Menunggu diluar lebih baik dari pada menunggu di dalam, pikirnya.
Ify bersender pada dinding sambil sesekali
mengeratkan sweater yang melekat pada
tubuhnya. Cuaca hari ini sangat tidak mendukung apalagi dengan Ify yang
mempunyai alergi dingin. Sebuah mobil berhenti tepat didepan Ify. Gabriel
keluar dengan segera menghampiri Ify.
“Maaf Fy, gue telat.” Perasaan bersalah menyelimuti
Gabriel saat melihat Ify sesekali mengeratkan sweaternya.
Ify mengangguk pelan, “Bentar. Ada yang ketinggalan.”
Ify mulai berlari kecil memasuki dalam rumahnya tanpa
menuggu persetujuan Gabriel. Namun beberapa menit kemudian Ify mulai keluar dan
menutup pintu rumahnya. Ia segera membuka pintu depan mobil Gabriel lalu memasukinya.
Gabriel sendiri mengeryit heran lalu mulai berjalan menuju arah kemudi mobilnya
dan mulai menjalankan mobilnya.
***
Rio mulai berjalan menuju ruang kelas barunya.

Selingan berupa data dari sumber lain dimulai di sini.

# Carotenoid biosynthesis - Puccinia triticina (wheat leaf rust)
KEGG pathway ptrc00906
Organism: Puccinia triticina (wheat leaf rust) (Eukaryotes > Fungi > Basidiomycetes > Pucciniomycetes)
Class: Metabolism > Metabolism of terpenoids and polyketides

[Lycopene biosynthesis, geranylgeranyl-PP => lycopene (module M00097, complete in this genome)]
1) Geranylgeranyl diphosphate => Prephytoene diphosphate. 2 Geranylgeranyl diphosphate <=> Diphosphate + Prephytoene diphosphate (R02065, EC 2.5.1.32). Catalysed by 15-cis-phytoene synthase / lycopene beta-cyclase: PtA15_4A684.
2) Prephytoene diphosphate => 15-cis-Phytoene. Prephytoene diphosphate <=> Diphosphate + 15-cis-Phytoene (R04218, EC 2.5.1.32). Catalysed by 15-cis-phytoene synthase / lycopene beta-cyclase: PtA15_4A684.
3) 15-cis-Phytoene => 15,9'-dicis-Phytofluene. Reaction R09653. No gene of this genome is placed on this step.
4) 15,9'-dicis-Phytofluene => 9,15,9'-tricis-zeta-Carotene. Reaction R09654. No gene of this genome is placed on this step.
5) 9,15,9'-tricis-zeta-Carotene => 9,9'-dicis-zeta-Carotene. Reaction R09655. No gene of this genome is placed on this step.
6) 9,9'-dicis-zeta-Carotene => 7,9,9'-tricis-Neurosporene. Reaction R09656. No gene of this genome is placed on this step.
7) 7,9,9'-tricis-Neurosporene => 7,9,7',9'-tetracis-Lycopene. Reaction R09658. No gene of this genome is placed on this step.
8) 7,9,7',9'-tetracis-Lycopene => Lycopene. Reaction R07512. No gene of this genome is placed on this step.
9) From the product of step 2: 15-cis-Phytoene => all-trans-Phytofluene. 15-cis-Phytoene + Acceptor <=> all-trans-Phytofluene + Reduced acceptor (R09692, EC 1.3.99.30). Catalysed by phytoene desaturase (3,4-didehydrolycopene-forming): PtA15_8A421.
10) all-trans-Phytofluene => all-trans-zeta-Carotene. all-trans-Phytofluene + Acceptor <=> all-trans-zeta-Carotene + Reduced acceptor (R04787, EC 1.3.99.30). Catalysed by phytoene desaturase (3,4-didehydrolycopene-forming): PtA15_8A421.
11) all-trans-zeta-Carotene => all-trans-Neurosporene. all-trans-zeta-Carotene + Reduced acceptor + Oxygen <=> all-trans-Neurosporene + 2 H2O + Acceptor (R04798, EC 1.3.99.30). Catalysed by phytoene desaturase (3,4-didehydrolycopene-forming): PtA15_8A421.
12) all-trans-Neurosporene => Lycopene. all-trans-Neurosporene + Reduced acceptor + Oxygen <=> Lycopene + Acceptor + 2 H2O (R04800, EC 1.3.99.30). Catalysed by phytoene desaturase (3,4-didehydrolycopene-forming): PtA15_8A421.

[Neurosporaxanthin biosynthesis, fungi, lycopene => neurosporaxanthin (module M01042, partly present)]
1) Lycopene => 3,4-Dehydrolycopene. Lycopene + Reduced acceptor + Oxygen <=> 3,4-Dehydrolycopene + Acceptor + H2O (R07518, EC 1.3.99.30). Catalysed by phytoene desaturase (3,4-didehydrolycopene-forming): PtA15_8A421.
2) 3,4-Dehydrolycopene <=> Torulene (R10508, EC 5.5.1.19). Catalysed by 15-cis-phytoene synthase / lycopene beta-cyclase: PtA15_4A684.
3) Torulene => 4'-Apo-beta,psi-caroten-4'-al. Reaction R09782. No gene of this genome is placed on this step.
4) 4'-Apo-beta,psi-caroten-4'-al => Neurosporaxanthin. Reaction R09783. No gene of this genome is placed on this step.

[Further reactions]
- Lycopene <=> gamma-Carotene (R05341, EC 5.5.1.19). Catalysed by 15-cis-phytoene synthase / lycopene beta-cyclase: PtA15_4A684.
- gamma-Carotene <=> beta-Carotene (R03824, EC 5.5.1.19). Catalysed by 15-cis-phytoene synthase / lycopene beta-cyclase: PtA15_4A684.
- Prephytoene diphosphate => 15-cis-Phytoene. Prephytoene diphosphate <=> all-trans-Phytoene + Diphosphate (R07270, EC 2.5.1.32). Catalysed by 15-cis-phytoene synthase / lycopene beta-cyclase: PtA15_4A684.

[Modules complete in this genome]
- Lycopene biosynthesis, geranylgeranyl-PP => lycopene (M00097)
# Protein homeostasis > ubiquitin-proteasome system > ubiquitin-fold protein conjugation > Cullin-based ubiquitylation complexes > CUL3-BTB E3 ubiquitin ligase complexes > BTB/POZ substrate adaptor activities > substate adaptor (BT)

Organism: Dioscorea dumetorum
Source: MapMan bin assignment (PLAZA 5.0)

Genes assigned to this bin (4):
- DDU556G0035
- DDU273G0279
- DDU879G0036
- DDU470G0005

Identifier: 19.2.2.8.2.2.4
Parent terms: is a Protein homeostasis > ubiquitin-proteasome system > ubiquitin-fold protein conjugation > Cullin-based ubiquitylation complexes > CUL3-BTB E3 ubiquitin ligase complexes > BTB/POZ substrate adaptor activities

Sesekali tersenyum ramah saat ada yang menyapa dirinya. Walau baru menginjakan
kaki pertama kali di Vinter, Rio sendiri sudah memasuki gelar sebagai
‘orang-orang yang tidak boleh terlewatkan’. Rio dikenal sebagai pemuda berbakat
saat berada di Korea dan beritanya sudah tersebar di Eropa dan Asia termasuk
Indonesia sendiri.
Rio tersenyum penuh makna, ‘Dengan begini akan
memudahkan gue untuk melacak keberadaan Ata. Dan Agen-S0B tidak akan bisa
semudah itu untuk mencari keberadaan Ata karena gue udah memasang schovate di setiap kunci akses siswa.’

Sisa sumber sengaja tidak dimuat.